Amma, seated at a distance on a wicker chair, muttered to herself with a big heave of her chest, Emergency in the country and emergency in my life!
Tara knew what the emergency in Amma’s life was. It was the poop that was accumulating in her balloon belly. Also, perhaps this gloomy antiquated house was growing more real to Amma, as it was to Tara.
From down the dirt road leading up to Morgan Hill, Shanti Nilaya had looked like an imposing castle—the kind that fairytale princes and princesses lived in. But now it was just a large old home with a moss-ridden compound wall and narrow blue front gates. Its ample front yard was thick with coconut palms, mangos, and jackfruit trees that formed a thick canopy and kept the sun out. The semicircular verandah was large, but the many inner rooms were small and dark. The kitchen was dungeon-like, and the flames from the wood stoves danced and leaped like dragon’s tongues. At night, the incandescent bulbs threw strange shadows upon the walls, and biscuit-colored lizards with bulbous eyes lurked on the wooden beams of the ceiling.
All of yesterday, Tara had latched on to Amma, clutching a fistful of her sari like a handkerchief. At night, the family had slept in an ornate teak bed in Daddy’s childhood room upstairs, and the wooden floorboards had creaked like in a haunted mansion when Tara stepped on them.
Daddy said he had happy memories of his room, which smelled of dusty old books, because bookshelves filled with hardcovers and paperbacks lined almost the entire far-end wall. But Tara couldn’t help but focus on the rickety fan that rotated slowly, as if burdened with age and secrets, and wonder if it would come unhinged and crash over them. Back at home, they had large air-conditioned bedrooms. Their living room was flush with sunlight and furnished with beautiful colonial-style furniture, and their garden was a profusion of colors. If only she had Pinky in her arms, she could make her new surroundings fade away from her mind.
After the unnecessary, endless flutter created by the voice on the radio had died down, Amma finally swayed up the stairs, her breath a series of whistles, to unpack the trunks. In their room, Tara hopped from foot to foot and clasped and unclasped her hands.
“Amma, Pinky!” she cried every now and then, lest her mother forget the most important thing in the trunks.
“Stop whining. You are not three years old, Tara.”
“I’m only six.”
“I am trying to find her, no?”
Soon, both the trunks and the suitcase were empty, Amma’s peacock-blue-green-yellow sari—the one with the whirls—was in the pile on the bed, and Pinky still had not been found.

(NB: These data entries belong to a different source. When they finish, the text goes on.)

Column: 41467_2022_34208_MOESM4_ESM.xlsx-Supp_data_2-Unnamed_6; 41467_2022_34208_MOESM4_ESM.xlsx-Supp_data_3-Unnamed_7
Caption: according to the molecular regions identified by spatial segmentation of MALDI-MSI data (Supplementary Data **1**)  Supplementary Data 1-5
Genes (275): TF, COL6A3, TPM4, GUSB, ACTN4, HSPG2, HSPB1, CLU, SERPINH1, RPN1, RCN1, APOE, PSMA6, STT3B, ERP29, C8B, PSMA7, EIF3E, AK2, TARS1, APOA1, AGRN, PSMD11, ICAM1, PGLYRP2, ERP44, ATL3, CAPG, APOH, HBD, ATP1B3, CAT, MYH10, LTF, U2AF2, CFI, SLC2A1, APOL1, TMED10, VCL, CHMP4B, PGD, DIAPH1, TTR, ASPH, CCDC47, ME2, BSG, PNP, BGN, NIBAN2, PSMD14, ANXA1, GALM, PSMB3, PGM2, ACTR3, PSMD6, ITGB1, HSPA5, APOC1, EEF1E1, PSMA5, FGB, TGM2, PSMD3, HPX, VTN, CP, BLVRB, TXNDC5, PSMD13, HLA-A, KCTD12, ORM1, ANXA5, SET, SERPINA4, TMEM109, GBE1, DERA, ITGAM, SUB1, FLNA, GGH, LUM, LRG1, ARHGDIB, CFB, TMEM43, SERPIND1, C9, SF3A2, PLOD2, EMC3, PYGL, IGFALS, C4BPA, SLC4A1, TNC, VIM, ARCN1, P4HA1, WASHC5, PTRH2, APOB, S100A8, CAP1, CKAP4, ITGB2, DNAJB11, FLNB, PSMA1, C1S, AHSG, A1BG, PDIA4, CLIC1, LAP3, MYOF, TLN1, UGGT1, TMED9, AEBP1, CFD, GANAB, GC, MLEC, PPBP, C4B, FGG, PRKCSH, ARPC5, GCA, EMC1, EPB41, PSMB2, HRG, LGALS3BP, CAMK2D, APOC3, TGFBI, GPX1, PSMA2, DHRS7, PCYOX1, SSR4, ITIH2, ITIH4, TXN, C5, HBA1, HSP90B1, S100A9, LDHA, PSMD2, AIMP1, DPM1, F2, NID2, ERO1A, PPIB, UGP2, DNAJC13, IMPDH2, SERPINA3, ACTN1, CANX, C1QB, SPTA1, CHI3L1, CA1, AZGP1, VASP, APOA4, COL6A1, SERPINF1, DDOST, FN1, AGO1, P4HB, BANF1, C3, APCS, PTPRC, RAD50, SERPING1, CALU, SPP1, ANXA3, PROS1, PSMD12, RMDN1, RPN2, PDIA6, CAPZA1, PRMT5, MMP9, PLG, CBX3, C6, MSN, LCP1, TAGLN2, NID1, FLII, HYOU1, CALR, CLIC4, HEXB, AGT, STOM, MYL6, VWA1, RNPEP, LGALS3, PDIA3, C1QC, AIMP2, PSMD5, CTSG, NPM1, SLC25A24, SELENOF, CFH, PSMD8, MOGS, NAMPT, ANK1, SERPINF2, HBB, ITIH1, ERLIN2, COPS3, S100A12, PON1, GALK1, FGA, C1R, ACOX1, HBG1, PSMA4, MNDA, AFM, KNG1, LMAN1, F13A1, SERPINC1, PSME2, LBP, C2, CPNE1, COL6A2, PSME1, SOD2, PGRMC2, SPTB, GPC1, SDCBP, A2M, IQGAP1, PFN1, ERH, ITGAV, LMAN2, CD44, PLOD1, APMAP, LRP1, ANXA4, MYH9, PSMD7, SERPINA1, ATP6V1G1, COL12A1

Column: 41467_2022_34208_MOESM4_ESM.xlsx-Supp_data_2-Unnamed_10; 41467_2022_34208_MOESM4_ESM.xlsx-Supp_data_3-Unnamed_11
Caption: according to the molecular regions identified by spatial segmentation of MALDI-MSI data (Supplementary Data **1**)  Supplementary Data 1-5
Genes (407): EIF4H, EIF5B, NONO, PLXNB2, SF3B1, IPO9, RTRAF, RPS4X, EIF3B, HDGF, DARS1, SNX1, POFUT1, EDF1, COPG1, SRRM2, AKR1B1, CPNE3, SF1, HNRNPK, PCBP1, STIP1, CAPN2, PSMC5, KHSRP, FKBP3, RPLP0, SH3PXD2B, SERBP1, RO60, SF3A3, IDH1, RPL17, HSD17B10, DDAH2, XPO1, TRIM28, DBI, SNRNP70, PSMF1, EIF4A3, EIF4G1, TIMM44, SRSF2, HNRNPF, CDC5L, RPA1, KPNB1, IPO5, EIF3I, SFPQ, RPL10A, LMNB1, SCRIB, COPE, NUCLEOLIN, RPS8, CLIP2, MCCC2, RPS18, GART, CCAR2, WDR1, SF3B3, RBM14, IARS1, CPT2, RPS6, SBDS, CAPZA2, GSDME, PTBP1, SCP2, RPL27, BZW1, EIF4A1, HNRNPDL, RPS24, RCC1, GTF2I, TXNDC12, RPS13, KHDRBS1, PLIN3, RPS19, TPR, RBBP7, UBQLN1, GATM, RPS10, TMEM263, ANP32A, RMDN3, PA2G4, PSMC4, RUVBL1, DHX15, RPS17, SLC16A1, UBA6, NARS1, RRBP1, TSNAX, COPB2, CORO1B, COMT, MAP4, RDX, DTYMK, CALD1, GFAP, CCDC124, MTDH, RPS20, RPL3, PBXIP1, PKN1, RPL23A, COPB1, FUBP1, PSMC2, SUMF2, SH3GLB1, ELAVL1, RPLP2, ENAH, EIF3L, NUCB1, OXSR1, RPS21, CSRP2, TNPO1, GET3, TWF1, FUBP3, RPL12, DDX17, PDLIM5, TPT1, RTCB, AP3B1, H1-5, ACSS3, H1-2, H1-10, THRAP3, STAT1, SNX2, RPS3, SEC23A, TMT1A, SERPINB6, STAU1, LAMTOR1, HNRNPH3, GSPT1, SNX3, DFFA, ACADVL, ZC3HAV1, OSBP, TNS1, RPS28, RPS16, RPS2, CAPRIN1, RARS1, TOR1AIP1, RPL7A, HNRNPUL2, ARFIP1, SSB, MYEF2, RPL18, UBA2, RBM3, NOP56, RAN, HNRNPA0, CAPN1, EIF2S1, TBCA, DEK, FXR1, MATR3, MACROH2A1, SNX5, EIF3J, PLCG1, NUMA1, SYNCRIP, PSMC6, SAE1, ILF3, RPL15, FBL, SYNM, RPSA, SRSF1, EFTUD2, UBLCP1, COPA, PRCP, HMGB1, RPL24, HUWE1, TOP1, COPZ1, CNN3, TXNRD1, HNRNPA3, PRKDC, NAP1L4, RPS9, RPL13, LMNA, PGLS, RSL1D1, SRSF10, CTNND1, FABP7, HNRNPD, GNG12, SEC14L2, PCBP2, NAP1L1, PAICS, ECI1, SCFD1, LASP1, GSTP1, SNRPA1, ACBD3, RPL38, HP1BP3, LARS1, HNRNPL, UTRN, SRSF3, RALY, SNX12, CCDC22, RPS3A, ILF2, HARS1, LRPAP1, QKI, MTPN, ARPIN, POLR2B, SRI, HNRNPM, DRG1, PRKAA1, RPL36, ABCF1, EIF3A, UPF1, RPL7, UFL1, RPRD1B, HNRNPU, MAPRE1, API5, LPP, RPL10, VPS4B, SEC31A, AIP, HNRNPAB, CAD, CNOT12, ITPA, CKAP5, BAX, YBX1, HNRNPH1, TMPO, TARDBP, RPL4, DBNL, HNRNPR, NMD3, SSRP1, ACO1, TOP2B, PUF60, BUB3, SAMHD1, SNX27, ACADM, PDAP1, PSMC1, CIRBP, IPO7, EEF1D, MTHFD1, RPS15A, POR, RBM25, DYNC1I2, DDX39B, RBMX, RBBP4, CLINT1, SRRT, TSLIG3B, PRPF8, DDX1, BCLAF1, RPS14, RPS25, HDGFL2, CYFIP1, RPL11, HNRNPC, EIF4G2, ABCD3, EIF3G, TXNDC17, GCN1, TFG, AASS, ARF4, LRRC59, HNRNPA2B1, SNX17, CTNNA1, RPL9, HDLBP, DDX6, RPL6, VARS1, EIF2S2, XRCC6, RPL21, FERMT2, UMPS, GNAI3, SRSF11, EIF5A, KTN1, EEF1G, DDX3X, STAT3, SUCLG2, SNX6, PSMB7, DHX9, TRA2B, XRCC5, PAK2, MAVS, KARS1, EEF1B2, RACK1, SMU1, PSMC3, ALDH3A2, MACF1, FUS, DRG2, NOP58, SF3A1, ZYX, SNRNP200, PBDC1, ANP32B, SEC22B, FAM120A, SND1, EIF3F, NFIX, RPL22, ETF1, LMNB2, HIBADH, EWSR1, SRP68, PON2, PARP1, TRIM47, EEF2, DDRGK1, ALYREF, DDX5, NES, EIF2AK2, ADAR, CHD4, RPL18A, EPRS1, HCLS1, SF3B2, RPS7, EGFR, AGPS, G3BP1, H4C1, AHNAK, RUVBL2, SEC24C, GSTK1, STAM2, SHMT2, SRP14, SNAPIN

Amma’s eyebrows furrowed. She turned to Daddy, who was lolling in bed with the Hindu newspaper.
“I don’t understand it. Are you sure you put the doll in one of the trunks?”
“Positive,” Daddy replied.
“Strange. I don’t understand it,” Amma repeated, pulling Tara to her bosom. She sounded too anxious to be reassuring. Daddy must have made a mistake, she said. Instead of packing the doll in the suitcase, he had dropped her in one of the boxes that were being shipped into Mangalore. The boxes would arrive by ship next month. “That’s not very long, is it? That’s less than thirty days.”
What? How was it possible? How?
For a moment Tara was bewildered. Then she was shaking like a boat in a sea storm. When her wails, loud and piercing, drew Grandmother Indira and Uncle Anand into the room, Tara buried her face deep in Amma’s sari and continued her howling.
“What happened?” asked Grandmother. “Did she hurt herself?”
“I cannot find her doll,” said Amma, stroking Tara’s hair.
“Make her stop crying,” Daddy said to Amma. “You’d think she hurt herself or something.”
“She hardly got to play with the doll, poor thing.” Amma turned to Tara. “Shhh, now. Good girls don’t cry.”
Tara stopped sobbing and cleaned her running nose on Amma’s sari. She didn’t feel like a good girl, but she was afraid of upsetting Daddy.
Uncle Anand stooped down and wiped the tears from Tara’s cheeks with the pad of his fingers. “It’s only a doll. Come, let’s go to the barn. I’ll show you a real baby. Amba delivered her new calf only last week.”
Uncle Anand was tall and lean like Daddy, but his face was younger and kinder. Also, his voice wasn’t commanding like Daddy’s voice usually became when she cried. Tara let go of Amma’s sari and allowed Uncle Anand to lead her to the barn.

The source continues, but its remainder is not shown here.